● **WORK REQUIRED**: Among the lines of this listing, count those that include "evaluation" and state the count by itself.

*** Opening of INPUT MATERIAL ***

References:
[Andres 2004] Andres, V. Control of vascular cell proliferation and migration by cyclin-dependent kinase signalling: new perspectives and therapeutic potential (2004), Cardiovasc. Res., 63, 11-21.
[Lee 2008] Lee, J.; Choi, H.; Kim, K.H.; Jeong, S.; Park, J.W.; Baek, C.S.; Lee, S.H. Synthesis and biological evaluation of 3,5-diaminoindazoles as cyclin-dependent kinase inhibitors (2008), Bioorg. Med. Chem. Lett., 18, 2292-2295.
[Finlay 2008] Finlay, M.R.; Acton, D.G.; Andrews, D.M.; Barker, A.J.; Dennis, M.; Fisher, E.; Graham, M.A.; Green, C.P.; Heaton, D.W.; Karoutchi, G.; Loddick, S.A.; Morgentin, R.; Roberts, A.; Tucker, J.A.; Weir, H.M. Imidazole piperazines: SAR and development of a potent class of cyclin-dependent kinase inhibitors with a novel binding mode (2008), Bioorg. Med. Chem. Lett., 18, 4442-4446.
[Anderson 2008] Anderson, M.; Andrews, D.M.; Barker, A.J.; Brassington, C.A.; Breed, J.; Byth, K.F.; Culshaw, J.D.; Finlay, M.R.; Fisher, E.; McMiken, H.H.; Green, C.P.; Heaton, D.W.; Nash, I.A.; Newcombe, N.J.; Oakes, S.E.; Pauptit, R.A.; Roberts, A.; Stanway, J.J.; Thomas, A.P.; Tucker, J.A.; Walker, M.; Weir, H.M. Imidazoles: SAR and development of a potent class of cyclin-dependent kinase inhibitors (2008), Bioorg. Med. Chem. Lett., 18, 5487-5492.
[Marchetti 2007] Marchetti, F.; Sayle, K.L.; Bentley, J.; Clegg, W.; Curtin, N.J.; Endicott, J.A.; Golding, B.T.; Griffin, R.J.; Haggerty, K.; Harrington, R.W.; Mesguiche, V.; Newell, D.R.; Noble, M.E.; Parsons, R.J.; Pratt, D.J.; Wang, L.Z.; Hardcastle, I.R. Structure-based design of 2-arylamino-4-cyclohexylmethoxy-5-nitroso-6-aminopyrimidine inhibitors of cyclin-dependent kinase 2 (2007), Org. Biomol. Chem., 5, 1577-1585.
[Leitch 2009] Leitch, A.E.; Haslett, C.; Rossi, A.G. Cyclin-dependent kinase inhibitor drugs as potential novel anti-inflammatory and pro-resolution agents (2009), Br. J. Pharmacol., 158, 1004-1016.
[Ali 2009] Ali, S.; Heathcote, D.A.; Kroll, S.H.; Jogalekar, A.S.; Scheiper, B.; Patel, H.; Brackow, J.; Siwicka, A.; Fuchter, M.J.; Periyasamy, M.; Tolhurst, R.S.; Kanneganti, S.K.; Snyder, J.P.; Liotta, D.C.; Aboagye, E.O.; Barrett, A.G.; Coombes, R.C. The development of a selective cyclin-dependent kinase inhibitor that shows antitumor activity (2009), Cancer Res., 69, 6208-6215.
[Malmstroem 2012] Malmstroem, J.; Viklund, J.; Slivo, C.; Costa, A.; Maudet, M.; Sandelin, C.; Hiller, G.; Olsson, L.L.; Aagaard, A.; Geschwindner, S.; Xue, Y.; Vasaenge, M. Synthesis and structure-activity relationship of 4-(1,3-benzothiazol-2-yl)-thiophene-2-sulfonamides as cyclin-dependent kinase 5 (cdk5)/p25 inhibitors (2012), Bioorg. Med. Chem. Lett., 22, 5919-5923.
[Ngompaza-Diarra 2012] Ngompaza-Diarra, J.; Bettayeb, K.; Gresh, N.; Meijer, L.; Oumata, N. Synthesis and biological evaluation of selective and potent cyclin-dependent kinase inhibitors (2012), Eur. J. Med. Chem., 56, 210-216.
[Traquandi 2010] Traquandi, G.; Ciomei, M.; Ballinari, D.; Casale, E.; Colombo, N.; Croci, V.; Fiorentini, F.; Isacchi, A.; Longo, A.; Mercurio, C.; Panzeri, A.; Pastori, W.; Pevarello, P.; Volpi, D.; Roussel, P.; Vulpetti, A.; Brasca, M.G. Identification of potent pyrazolo[4,3-h]quinazoline-3-carboxamides as multi-cyclin-dependent kinase inhibitors (2010), J. Med. Chem., 53, 2171-2187.
[Chen 2013] Chen, N.; Yang, H.; Niu, J.; Liu, S. Determination of kinetic parameters and structure-activity relationships of ginsenosides as inhibitors of cyclin-dependent kinase 5/p25 using ultra-pressure liquid chromatography with triple quadrupole tandem mass spectrometry (2013), Rapid Commun. Mass Spectrom., 27, 985-992.
[Albert 2014] Albert, T.K.; Rigault, C.; Eickhoff, J.; Baumgart, K.; Antrecht, C.; Klebl, B.; Mittler, G.; Meisterernst, M. Characterization of molecular and cellular functions of the cyclin-dependent kinase CDK9 using a novel specific inhibitor (2014), Br. J. Pharmacol., 171, 55-68.
[Vymetalova 2016] Vymetalova, L.; Havlicek, L.; Sturc, A.; Skraskova, Z.; Jorda, R.; Pospisil, T.; Strnad, M.; Krystof, V. 5-Substituted 3-isopropyl-7-[4-(2-pyridyl)benzyl]amino-1(2)H-pyrazolo[4,3-d]pyrimidines with anti-proliferative activity as potent and selective inhibitors of cyclin-dependent kinases (2016), Eur. J. Med. Chem., 110, 291-301.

*** Close of INPUT MATERIAL ***

● **THE ANSWER**: 2